* [DESCRIPTION OF THE TASK] Across the entries that follow, work out the number of lines containing the string "binding", and state it alone.

[Entries taken from a collection]
BRD-K49865102_PD-0325901_MCF10A_3_h_0.04_um
Homo sapiens, Harmonizome dataset LINCS L1000 CMAP Signatures of Differentially Expressed Genes for Small Molecules

Set type: small molecule perturbation
Association: gene-small molecule associations by differential expression of gene following small molecule perturbation
Measurement: gene expression by L1000 assay

Increased expression (54):
1060P11.3, ADH1B, ASS1, ATF3, ATP6V0E1, BCHE, BCL6, CASP10, CASP2, CCND2, CDKN2A, CKB, COL1A1, COL3A1, CXCL5, DAPK1, EFEMP1, EFHD1, FEZ1, FGFR3, GBP2, GGH, GLUL, H2BC5, HMOX1,
HSD17B6, ID2, ID3, IFI6, IFITM1, JUP, KAZN, LMCD1, MAOB, MAPKAPK2, MFAP3L, MN1, NAMPT, NRN1, PCK2, PCNA, PIK3R1, QPRT, RGS2, RPL37A, RPS11, RXRA, S100A8, SLC39A14, TKTL1,
TLE1, TLE4, TSC22D3, VAV3

Decreased expression (126):
- MME (membrane metalloendopeptidase)
- FRMD4B (FERM domain containing 4B)
- ZFP36L1 (ZFP36 like 1 zinc finger CCCH-type)
- ACSL1 (acyl-CoA synthetase long chain family member 1)
- MET (MET proto-oncogene, receptor tyrosine kinase)
- TRIB2 (tribbles pseudokinase 2)
- SNAP25 (synaptosome associated protein 25)
- TM4SF1 (transmembrane 4 L six family member 1)
- ANXA1 (annexin A1)
- ALDH1A3 (aldehyde dehydrogenase 1 family member A3)
- CCND1 (cyclin D1)
- PDGFA (platelet derived growth factor subunit A)
- SOX9 (SRY-box transcription factor 9)
- GALNT6 (polypeptide N-acetylgalactosaminyltransferase 6)
- IER3 (immediate early response 3)
- SLC16A3 (solute carrier family 16 member 3)
- IER2 (immediate early response 2)
- CDCP1 (CUB domain containing protein 1)
- EPHA2 (EPH receptor A2)
- DUSP6 (dual specificity phosphatase 6)
- FZD10 (frizzled class receptor 10)
- CHGB (chromogranin B)
- KRT6B (keratin 6B)
- EFHD2 (EF-hand domain family member D2)
- STX1A (syntaxin 1A)
- TGFA (transforming growth factor alpha)
- ITGA6 (integrin subunit alpha 6)
- SMAGP (small cell adhesion glycoprotein)
- COTL1 (coactosin like F-actin binding protein 1)
- STC1 (stanniocalcin 1)
- RGS10 (regulator of G protein signaling 10)
- CD59 (CD59 molecule (CD59 blood group))
- KRT23 (keratin 23)
- S100A2 (S100 calcium binding protein A2)
- JAG1 (jagged canonical Notch ligand 1)
- RNF128 (ring finger protein 128)
- NELL2 (neural EGFL like 2)
- FLRT2 (fibronectin leucine rich transmembrane protein 2)
- CCL19 (C-C motif chemokine ligand 19)
- IGF2BP3 (insulin like growth factor 2 mRNA binding protein 3)
- IGFBP6 (insulin like growth factor binding protein 6)
- GABRP (gamma-aminobutyric acid type A receptor subunit pi)
- RAB38 (RAB38, member RAS oncogene family)
- PHLDA1 (pleckstrin homology like domain family A member 1)
- RAPGEF5 (Rap guanine nucleotide exchange factor 5)
- CSTA (cystatin A)
- DCBLD2 (discoidin, CUB and LCCL domain containing 2)
- KRT15 (keratin 15)
- FHL2 (four and a half LIM domains 2)
- SPRY4 (sprouty RTK signaling antagonist 4)
- TSPAN5 (tetraspanin 5)
- GPRC5A (G protein-coupled receptor class C group 5 member A)
- DUSP5 (dual specificity phosphatase 5)
- ADORA2B (adenosine A2b receptor)
- FOSL1 (FOS like 1, AP-1 transcription factor subunit)
- CCL20 (C-C motif chemokine ligand 20)
- MGP (matrix Gla protein)
- LIF (LIF interleukin 6 family cytokine)
- SFRP1 (secreted frizzled related protein 1)
- GNG11 (G protein subunit gamma 11)
- SDC4 (syndecan 4)
- COL15A1 (collagen type XV alpha 1 chain)
- ETV5 (ETS variant transcription factor 5)
- MOAP1 (modulator of apoptosis 1)
- MAFF (MAF bZIP transcription factor F)
- KRT19 (keratin 19)
- EGR2 (early growth response 2)
- ANPEP (alanyl aminopeptidase, membrane)
- ENC1 (ectodermal-neural cortex 1)
- TFPI2 (tissue factor pathway inhibitor 2)
- NET1 (neuroepithelial cell transforming 1)
- SPRY2 (sprouty RTK signaling antagonist 2)
- FJX1 (four-jointed box kinase 1)
- SLC1A4 (solute carrier family 1 member 4)
- LCK (LCK proto-oncogene, Src family tyrosine kinase)
- RGS5 (regulator of G protein signaling 5)
- EGR1 (early growth response 1)
- SERPINE2 (serpin family E member 2)
- SFTPA2 (surfactant protein A2)
- KRT14 (keratin 14)
- ARHGEF2 (Rho/Rac guanine nucleotide exchange factor 2)
- CD52 (CD52 molecule)
- GDF15 (growth differentiation factor 15)
- SCGB2A2 (secretoglobin family 2A member 2)
- LAMC2 (laminin subunit gamma 2)
- ITPR1 (inositol 1,4,5-trisphosphate receptor type 1)
- NT5E (5'-nucleotidase ecto)
- P2RX5 (purinergic receptor P2X 5)
- CSNK1E (casein kinase 1 epsilon)
- TGFBR2 (transforming growth factor beta receptor 2)
- NAV3 (neuron navigator 3)
- SLC43A3 (solute carrier family 43 member 3)
- MYC (MYC proto-oncogene, bHLH transcription factor)
- F3 (coagulation factor III, tissue factor)
- CD55 (CD55 molecule (Cromer blood group))
- MMP12 (matrix metallopeptidase 12)
- EGR3 (early growth response 3)
- TCL1A (TCL1 family AKT coactivator A)
- PTPRN2 (protein tyrosine phosphatase receptor type N2)
- CYB5A (cytochrome b5 type A)
- LYZ (lysozyme)
- AREG (amphiregulin)
- EREG (epiregulin)
- PTHLH (parathyroid hormone like hormone)
- ASPH (aspartate beta-hydroxylase)
- CXCL14 (C-X-C motif chemokine ligand 14)
- WWTR1 (WW domain containing transcription regulator 1)
- SCGB1D2 (secretoglobin family 1D member 2)
- SPARCL1 (SPARC like 1)
- DUSP4 (dual specificity phosphatase 4)
- SYT1 (synaptotagmin 1)
- SPP1 (secreted phosphoprotein 1)
- PHLDA2 (pleckstrin homology like domain family A member 2)
- CRYBG1 (crystallin beta-gamma domain containing 1)
- LRIG1 (leucine rich repeats and immunoglobulin like domains 1)
- HMGA2 (high mobility group AT-hook 2)
- CAV2 (caveolin 2)
- ID1 (inhibitor of DNA binding 1)
- AKAP12 (A-kinase anchoring protein 12)
- RGCC (regulator of cell cycle)
- BEX1 (brain expressed X-linked 1)
- HES1 (hes family bHLH transcription factor 1)
- CXCL1 (C-X-C motif chemokine ligand 1)
- STEAP1 (STEAP family member 1)
- LDLR (low density lipoprotein receptor)
- HBEGF (heparin binding EGF like growth factor)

* [OUTPUT FOR THIS TASK] 6